I'm just a little curious as to how folks meter their scenes. I'm mainly interested in incident readings, but also reflected style differs by many folks too. When I started I only had a cheap old GE meter and used only reflected readings. I didn't know anything about the Zone System so I just pointed the damn thing at my subject and shot at what it said. Most of the time my shot of the great outdoors came out fine or the metered close portrait, but some stuff I shot where the lighting was a little wacky didn't come out the way I thought it should. I blamed the cheap meter, the lab since I didn't process my own. I went for a few years like that and then bought a Norwood Directors meter, which is now called the Sekonic 398 I believe. I learned to read in incident only and notice almost all my shots came out better. Then the apple cart got upset when I took a college course on the Zone System and everything went back to reflected, mainly spot, metering. I got a new Luna Pro and started over again. It worked and worked fine if you remembered what to do and what to meter. After a period I started into weddings and then used mainly a flash meter. Once I retired from that I went back to enjoying photography for myself.
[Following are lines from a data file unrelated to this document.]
A KEGG organism pathway
Organism: Acinetobacter venetianus (Prokaryotes > Bacteria > other Gammaproteobacteria > Acinetobacter)

[Reaction sequence 1]
1. Oxaloacetate + Propanoyl-CoA <=> 2-Methylcitrate. 2-Methylcitrate + CoA <=> Propanoyl-CoA + Oxaloacetate + H2O (R00931, EC 2.3.3.5). Catalysed by 2-methylcitrate synthase: prpC (HWI77_16480).
2. 2-Methylcitrate => 2-Methyl-trans-aconitate. 2-Methylcitrate <=> 2-Methyl-trans-aconitate + H2O (R11263, EC 4.2.1.117). Catalysed by 2-methylcitrate dehydratase (2-methyl-trans-aconitate forming): acnD (HWI77_16475).
3. 2-Methyl-trans-aconitate <=> (Z)-But-2-ene-1,2,3-tricarboxylate (R11264, EC 5.3.3.-). Catalysed by 2-methylaconitate isomerase: prpF (HWI77_03685).
4. (Z)-But-2-ene-1,2,3-tricarboxylate <=> (2S,3R)-3-Hydroxybutane-1,2,3-tricarboxylate. (2S,3R)-3-Hydroxybutane-1,2,3-tricarboxylate <=> (Z)-But-2-ene-1,2,3-tricarboxylate + H2O (R04425, EC 4.2.1.99). Catalysed by aconitate hydratase 2 / 2-methylisocitrate dehydratase: HWI77_09285.
5. (2S,3R)-3-Hydroxybutane-1,2,3-tricarboxylate <=> Succinate. (2S,3R)-3-Hydroxybutane-1,2,3-tricarboxylate <=> Pyruvate + Succinate (R00409, EC 4.1.3.30). Catalysed by methylisocitrate lyase: prpB (HWI77_16485).
6. Succinate => Fumarate. Quinone + Succinate <=> Hydroquinone + Fumarate (R02164, EC 1.3.5.1). Catalysed by succinate dehydrogenase flavoprotein subunit: HWI77_04000; succinate dehydrogenase iron-sulfur subunit: HWI77_04005; succinate dehydrogenase cytochrome b subunit: sdhC (HWI77_03990); succinate dehydrogenase membrane anchor subunit: sdhD (HWI77_03995).
7. Fumarate => (S)-Malate. (S)-Malate <=> Fumarate + H2O (R01082, EC 4.2.1.2). Catalysed by fumarate hydratase, class II: fumC (HWI77_07525).
8. (S)-Malate => Oxaloacetate. (S)-Malate + NAD+ <=> Oxaloacetate + NADH + H+ (R00342, EC 1.1.1.37). Catalysed by malate dehydrogenase: HWI77_14515. Alternatively: (S)-Malate + Quinone <=> Oxaloacetate + Hydroquinone (R00361, EC 1.1.5.4). Catalysed by malate dehydrogenase (quinone): mqo (HWI77_13480), mqo (HWI77_18385).

[Further reactions]
- Propenoyl-CoA <=> 3-Hydroxypropionyl-CoA. 3-Hydroxypropionyl-CoA <=> Propenoyl-CoA + H2O (R03045, EC 4.2.1.17). Catalysed by 3-hydroxyacyl-CoA dehydrogenase / enoyl-CoA hydratase / 3-hydroxybutyryl-CoA epimerase: HWI77_03150; 3-hydroxyacyl-CoA dehydrogenase / enoyl-CoA hydratase / 3-hydroxybutyryl-CoA epimerase / enoyl-CoA isomerase: fadB (HWI77_15405).
- 3-Oxopropanoate => Acetyl-CoA. 3-Oxopropanoate + CoA + NAD+ <=> Acetyl-CoA + CO2 + NADH + H+ (R00705, EC 1.2.1.18, 1.2.1.27). Catalysed by malonate-semialdehyde dehydrogenase (acetylating) / methylmalonate-semialdehyde dehydrogenase: HWI77_16390.
- 3-Oxopropanoate => Acetyl-CoA. 3-Oxopropanoate + CoA + NADP+ <=> Acetyl-CoA + CO2 + NADPH + H+ (R00706, EC 1.2.1.18). Catalysed by malonate-semialdehyde dehydrogenase (acetylating) / methylmalonate-semialdehyde dehydrogenase: HWI77_16390.
- Propanoyl-CoA => (S)-Methylmalonyl-CoA. ATP + Propanoyl-CoA + HCO3- <=> ADP + Orthophosphate + (S)-Methylmalonyl-CoA (R01859, EC 6.4.1.3). Catalysed by acetyl-CoA/propionyl-CoA/long-chain acyl-CoA carboxylase, biotin carboxylase, biotin carboxyl carrier protein: HWI77_09685.
- Propanoyl-CoA <=> Propionyladenylate. Propionyladenylate + CoA <=> AMP + Propanoyl-CoA (R00926, EC 6.2.1.1). Catalysed by acetyl-CoA synthetase: acs (HWI77_00790).
- Propionyladenylate <=> Propanoate. ATP + Propanoate <=> Diphosphate + Propionyladenylate (R01354, EC 6.2.1.1). Catalysed by acetyl-CoA synthetase: acs.
- Propanoyl phosphate <=> Propanoyl-CoA. Propanoyl-CoA + Orthophosphate <=> Propanoyl phosphate + CoA (R00921, EC 2.3.1.8). Catalysed by phosphate acetyltransferase: pta (HWI77_02330).
- Enzyme N6-(dihydrolipoyl)lysine => Enzyme N6-(lipoyl)lysine. Enzyme N6-(dihydrolipoyl)lysine + NAD+ <=> Enzyme N6-(lipoyl)lysine + NADH + H+ (R07618, EC 1.8.1.4). Catalysed by dihydrolipoyl dehydrogenase: lpdA (HWI77_10690), lpdA (HWI77_04020).
- Propanoate <=> Propanoyl phosphate. ATP + Propanoate <=> ADP + Propanoyl phosphate (R01353, EC 2.7.2.1). Catalysed by acetate kinase: HWI77_02335.
- 3-Oxopropanoate <=> beta-Alanine. L-Alanine + 3-Oxopropanoate <=> Pyruvate + beta-Alanine (R00907, EC 2.6.1.18). Catalysed by beta-alanine--pyruvate transaminase: HWI77_18500.
- beta-Alanine <=> 3-Oxopropanoate. beta-Alanine + 2-Oxoglutarate <=> 3-Oxopropanoate + L-Glutamate (R00908, EC 2.6.1.19). Catalysed by 4-aminobutyrate aminotransferase: gabT (HWI77_18145), gabT (HWI77_00895).
- Acetyl-CoA => Malonyl-CoA. ATP + Acetyl-CoA + HCO3- <=> ADP + Orthophosphate + Malonyl-CoA (R00742, EC 6.4.1.2). Catalysed by acetyl-CoA carboxylase, biotin carboxylase subunit: accC (HWI77_07395); acetyl-CoA carboxylase carboxyl transferase subunit beta: HWI77_03070; acetyl-CoA carboxylase biotin carboxyl carrier protein: accB (HWI77_07400); acetyl-CoA/propionyl-CoA/long-chain acyl-CoA carboxylase, biotin carboxylase, biotin carboxyl carrier protein: HWI77_09685.
- (S)-Methylmalonate semialdehyde => Propanoyl-CoA. (S)-Methylmalonate semialdehyde + CoA + NAD+ <=> Propanoyl-CoA + CO2 + NADH + H+ (R00935, EC 1.2.1.27). Catalysed by malonate-semialdehyde dehydrogenase (acetylating) / methylmalonate-semialdehyde dehydrogenase: HWI77_16390.
- Succinate <=> Succinyl-CoA. ATP + Succinate + CoA <=> ADP + Orthophosphate + Succinyl-CoA (R00405, EC 6.2.1.5). Catalysed by succinyl-CoA synthetase alpha subunit: sucD (HWI77_04030); succinyl-CoA synthetase beta subunit: sucC (HWI77_04025).
- Methylglyoxal => Hydroxyacetone. Methylglyoxal + NADPH + H+ <=> Hydroxyacetone + NADP+ (R02528, EC 1.1.1.-). Catalysed by NADP-dependent alcohol dehydrogenase: HWI77_04540.

[Compounds on the map]
Acetyl-CoA; Succinate; Thiamin diphosphate; Malonyl-CoA; Succinyl-CoA; beta-Alanine; Propanoyl-CoA; 2-Oxobutanoate; Glycerone phosphate; Propanoate; (S)-Lactate; 3-Oxopropanoate; (S)-Lactaldehyde; Propanal; Acrylic acid; Methylglyoxal; Propane-1,2-diol; (S)-Methylmalonyl-CoA; Propynoate; Lactoyl-CoA; Propenoyl-CoA; 3-Hydroxypropanoate; (R)-Methylmalonyl-CoA; Methylmalonate; 2-Methylcitrate; beta-Alanyl-CoA; Propanoyl phosphate; (Z)-But-2-ene-1,2,3-tricarboxylate; (2S,3R)-3-Hydroxybutane-1,2,3-tricarboxylate; Hydroxyacetone; 3-Hydroxypropionyl-CoA; Propane-1-ol; Propionyladenylate; 2-Hydroxybutanoic acid; 3-Oxopropionyl-CoA; (S)-Methylmalonate semialdehyde; Enzyme N6-(lipoyl)lysine; Enzyme N6-(dihydrolipoyl)lysine; 2-(alpha-Hydroxypropyl)thiamine diphosphate; Enzyme N6-(S-propyldihydrolipoyl)lysine; 2-Methyl-trans-aconitate

The pathway described above: Propanoate metabolism - Acinetobacter venetianus
KEGG pathway avz00640
Class: Metabolism > Carbohydrate metabolism

[Modules complete in this genome]
- Methylcitrate cycle (M00982)

[Related pathways]
- Glycolysis / Gluconeogenesis; Citrate cycle (TCA cycle); Glycine, serine and threonine metabolism; Cysteine and methionine metabolism; Valine, leucine and isoleucine degradation; beta-Alanine metabolism; Pyruvate metabolism; C5-Branched dibasic acid metabolism; Pantothenate and CoA biosynthesis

I bought a Luna Star F meter that has incident and a 5 degree spot attachment and still use itt. I've only used the incident dome of late and seem to get by just fine with the materials and processing style I use. Now, the question is how do other folks meter a using their incident meters. Say, for and average "high in the sky" sunny summer day with puffy white clouds?
P.S. Sorry for being long winded, but the damn coffee made me do it!
P.S. Sorry for being long winded, but the damn coffee made me do it!